May 2018 Reads
Once again another month has nearly gone by and I'm just now posting the previous month's reading list. At least this time I have the excuse of having had other things to blog about.
Nonfiction
Last month's nonfiction selections included two books by Caitlin Shetterly: Modified and Made for you and Me. I plan to write a profile of Shetterly for Literary Mama in the near future, so I won't write too much about them here. I went to a reading of Modified last spring and it took me more than a year to pick it up and read it, because I was scared of learning more about a dread subject (genetically modified food) than I already know. Shetterly handles this difficult subject with open-mindedness, grace, and humor. Of course that doesn't make what we're doing to our food systems any less terrifying. The other book is a memoir about the year she and her husband moved from Maine to California to make a go as freelance writer and photographer and were hit by pregnancy (with violent symptoms) and the recession, along with a lot of other sometimes hilarious, sometimes sad, often scary and weird events. It's funny, while I was reading I was thinking, "Recession? When was that?" Not because we're so wealthy we don't notice the financial ups and downs that affect the little people, but because where we live is so perennially depressed that blips in the worldwide economy hardly make a difference.
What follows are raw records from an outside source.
[Pentose phosphate pathway (Pentose phosphate cycle) (module M00004, complete in this genome)]
1) beta-D-Glucose 6-phosphate <=> D-Glucono-1,5-lactone 6-phosphate. beta-D-Glucose 6-phosphate + NADP+ <=> D-Glucono-1,5-lactone 6-phosphate + NADPH + H+ (R02736, EC 1.1.1.363, 1.1.1.49). Catalysed by glucose-6-phosphate 1-dehydrogenase: zwf (VAB027_1219). Alternatively: beta-D-Glucose 6-phosphate + NAD+ <=> D-Glucono-1,5-lactone 6-phosphate + NADH + H+ (R10907, EC 1.1.1.363). Catalysed by glucose-6-phosphate 1-dehydrogenase: zwf.
2) D-Glucono-1,5-lactone 6-phosphate <=> 6-Phospho-D-gluconate. D-Glucono-1,5-lactone 6-phosphate + H2O <=> 6-Phospho-D-gluconate (R02035, EC 3.1.1.31). Catalysed by 6-phosphogluconolactonase: VAB027_1218.
3) 6-Phospho-D-gluconate <=> D-Ribulose 5-phosphate. 6-Phospho-D-gluconate + NADP+ <=> D-Ribulose 5-phosphate + CO2 + NADPH + H+ (R01528, EC 1.1.1.44). Catalysed by 6-phosphogluconate dehydrogenase: gnd (VAB027_1217). Alternatively: 6-Phospho-D-gluconate + NAD+ <=> D-Ribulose 5-phosphate + CO2 + NADH + H+ (R10221, EC 1.1.1.343). Catalysed by 6-phosphogluconate dehydrogenase: gnd.
4) D-Ribulose 5-phosphate <=> D-Xylulose 5-phosphate (R01529, EC 5.1.3.1). Catalysed by ribulose-phosphate 3-epimerase: rpe (VAB027_265).
5) From the product of step 3: D-Ribulose 5-phosphate <=> D-Ribose 5-phosphate. D-Ribose 5-phosphate <=> D-Ribulose 5-phosphate (R01056, EC 5.3.1.6). Catalysed by ribose 5-phosphate isomerase A: rpiA (VAB027_3104).
6) D-Ribose 5-phosphate + D-Xylulose 5-phosphate <=> Sedoheptulose 7-phosphate + D-Glyceraldehyde 3-phosphate. Sedoheptulose 7-phosphate + D-Glyceraldehyde 3-phosphate <=> D-Ribose 5-phosphate + D-Xylulose 5-phosphate (R01641, EC 2.2.1.1). Catalysed by transketolase: tkt (VAB027_3350), tkt (VAB027_543).
7) Sedoheptulose 7-phosphate + D-Glyceraldehyde 3-phosphate <=> D-Erythrose 4-phosphate + D-Fructose 6-phosphate (R08575, EC 2.2.1.2). Catalysed by transaldolase: tal (VAB027_544).
8) D-Erythrose 4-phosphate + D-Xylulose 5-phosphate <=> D-Fructose 6-phosphate + D-Glyceraldehyde 3-phosphate. D-Fructose 6-phosphate + D-Glyceraldehyde 3-phosphate <=> D-Erythrose 4-phosphate + D-Xylulose 5-phosphate (R01067, EC 2.2.1.1). Catalysed by transketolase: tkt.
9) D-Fructose 6-phosphate <=> alpha-D-Glucose 6-phosphate. alpha-D-Glucose 6-phosphate <=> D-Fructose 6-phosphate (R13199, EC 5.3.1.9). Catalysed by glucose-6-phosphate isomerase: VAB027_3459.
10) alpha-D-Glucose 6-phosphate <=> beta-D-Glucose 6-phosphate (R02739, EC 5.1.3.15, 5.3.1.9). Catalysed by glucose-6-phosphate 1-epimerase: VAB027_2635; glucose-6-phosphate isomerase: VAB027_3459.

[Citrate cycle (TCA cycle, Krebs cycle) (module M00009, complete in this genome)]
1) Acetyl-CoA + Oxaloacetate <=> Citrate. Citrate + CoA <=> Acetyl-CoA + H2O + Oxaloacetate (R00351, EC 2.3.3.1, 2.3.3.5). Catalysed by citrate synthase: gltA (VAB027_2728); 2-methylcitrate synthase: VAB027_2015.
2) Citrate <=> Isocitrate. Citrate <=> cis-Aconitate + H2O (R01325, EC 4.2.1.3). Catalysed by aconitate hydratase 2 / 2-methylisocitrate dehydratase: acnB (VAB027_3244). Then: Isocitrate <=> cis-Aconitate + H2O (R01900, EC 4.2.1.3). Catalysed by aconitate hydratase 2 / 2-methylisocitrate dehydratase: acnB. Alternatively: Citrate <=> Isocitrate (R01324, EC 4.2.1.3). Catalysed by aconitate hydratase 2 / 2-methylisocitrate dehydratase: acnB.
3) Isocitrate <=> 2-Oxoglutarate. Isocitrate + NADP+ <=> Oxalosuccinate + NADPH + H+ (R01899, EC 1.1.1.42). Catalysed by isocitrate dehydrogenase: VAB027_1822. Then: Oxalosuccinate <=> 2-Oxoglutarate + CO2 (R00268, EC 1.1.1.42). Catalysed by isocitrate dehydrogenase: VAB027_1822. Alternatively: Isocitrate + NADP+ <=> 2-Oxoglutarate + CO2 + NADPH + H+ (R00267, EC 1.1.1.42). Catalysed by isocitrate dehydrogenase: VAB027_1822.
4) 2-Oxoglutarate + Enzyme N6-(lipoyl)lysine => [Dihydrolipoyllysine-residue succinyltransferase] S-succinyldihydrolipoyllysine. 2-Oxoglutarate + Thiamin diphosphate <=> 3-Carboxy-1-hydroxypropyl-ThPP + CO2 (R00621, EC 1.2.4.2). Catalysed by 2-oxoglutarate dehydrogenase E1 component: sucA (VAB027_2723). Then: 3-Carboxy-1-hydroxypropyl-ThPP + Enzyme N6-(lipoyl)lysine <=> [Dihydrolipoyllysine-residue succinyltransferase] S-succinyldihydrolipoyllysine + Thiamin diphosphate (R03316, EC 1.2.4.2). Catalysed by 2-oxoglutarate dehydrogenase E1 component: sucA. Alternatively: 2-Oxoglutarate + Enzyme N6-(lipoyl)lysine <=> [Dihydrolipoyllysine-residue succinyltransferase] S-succinyldihydrolipoyllysine + CO2 (R01700, EC 1.2.4.2). Catalysed by 2-oxoglutarate dehydrogenase E1 component: sucA.
5) [Dihydrolipoyllysine-residue succinyltransferase] S-succinyldihydrolipoyllysine => Succinyl-CoA + Enzyme N6-(dihydrolipoyl)lysine. Succinyl-CoA + Enzyme N6-(dihydrolipoyl)lysine <=> CoA + [Dihydrolipoyllysine-residue succinyltransferase] S-succinyldihydrolipoyllysine (R02570, EC 2.3.1.61). Catalysed by 2-oxoglutarate dehydrogenase E2 component (dihydrolipoamide succinyltransferase): sucB (VAB027_2722).
6) Enzyme N6-(dihydrolipoyl)lysine <=> Enzyme N6-(lipoyl)lysine. Enzyme N6-(dihydrolipoyl)lysine + NAD+ <=> Enzyme N6-(lipoyl)lysine + NADH + H+ (R07618, EC 1.8.1.4). Catalysed by dihydrolipoyl dehydrogenase: VAB027_252, lpdA (VAB027_3037).
7) Succinyl-CoA <=> Succinate. ATP + Succinate + CoA <=> ADP + Orthophosphate + Succinyl-CoA (R00405, EC 6.2.1.5). Catalysed by succinyl-CoA synthetase alpha subunit: sucD (VAB027_2720); succinyl-CoA synthetase beta subunit: sucC (VAB027_2721).
8) Succinate <=> Fumarate. Quinone + Succinate <=> Hydroquinone + Fumarate (R02164, EC 1.3.5.1). Catalysed by succinate dehydrogenase flavoprotein subunit: sdhA (VAB027_2725); succinate dehydrogenase iron-sulfur subunit: VAB027_2724; succinate dehydrogenase cytochrome b subunit: sdhC (VAB027_2727); succinate dehydrogenase membrane anchor subunit: sdhD (VAB027_2726); succinate dehydrogenase flavoprotein subunit: frdA (VAB027_238); succinate dehydrogenase iron-sulfur subunit: VAB027_237; succinate dehydrogenase subunit C: VAB027_236; succinate dehydrogenase subunit D: VAB027_235.
9) Fumarate <=> (S)-Malate. (S)-Malate <=> Fumarate + H2O (R01082, EC 4.2.1.2). Catalysed by fumarate hydratase, class I: VAB027_1980; fumarate hydratase, class II: VAB027_2213.
10) (S)-Malate <=> Oxaloacetate. (S)-Malate + NAD+ <=> Oxaloacetate + NADH + H+ (R00342, EC 1.1.1.37). Catalysed by malate dehydrogenase: mdh (VAB027_3399).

My other nonfiction book for June was Wind in Rock by Ann Zwinger. I've had it on my shelf for a very, very long time, but finally got around to reading it because it's on the list for my Naturalists' Book Club for our next meeting. I really love Zwinger's writing and the more I read the more I love. It can be a little slow, and there's little drama, but her quiet observations of the natural world (and occasional dips into the author's personal world), with an artist's eye, are soothing and insightful and lovely. This one is about five canyons that feed into the San Juan River, on the Colorado Plateau, one of my favorite places. The book gave me a little imaginary vacation there (and inspiration to go and travel more).
Fiction
Okay, I admit it. I'm obsessed—with hunting down and reading Barbara Michaels/Elizabeth Peters books. I've been to something like seventeen used bookstores and library book sales in more than a dozen towns around Maine. It's kind of fun to keep an eye out for little hole-in-the-wall bookstores when I'm traveling around for other purposes, and it's nice to have a mission when in these places, because they can be kind of overwhelming (and it stops me buying large stacks of books I don't need). Last month I read numerous finds: The Seventh Sinner by Elizabeth Peters and Someone in the House, Search the Shadows, The Dark on the Other Side, and The Dancing Floor, all by Barbara Michaels. (Of course you know by now that Peters and Michaels are the same person. As Barbara Mertz wrote in her bio: "The ostensible reason for using pseudonyms is that readers need to distinguish the various types of books written by a single author; Mertz writes nonfiction on archaeology, Michaels writes thrillers, many with a supernatural element, and Peters focuses on mystery suspense. I find the various names a horrible nuisance, but apparently readers do see a difference between the productions of these personae.")
Search the Shadows was the first book by MPM (that's Mertz/Peters/Michaels) that I read back in high school. It inspired in me a short-lived aspiration to become an Egyptologist (if only I'd stuck to that plan! I could spend winters in the sunny--and salubrious, as Amelia Peabody would say--climes of Egypt rather than cold, dark Maine). I remember being even then somewhat disturbed by the father-figure romance (this is an element that appears in several MPM books: a surly, older man—in this case, a friend of her long-dead mother and candidate for possible father—turns out to be hero and romantic interest; weird but who knows what goes through the heads of writers).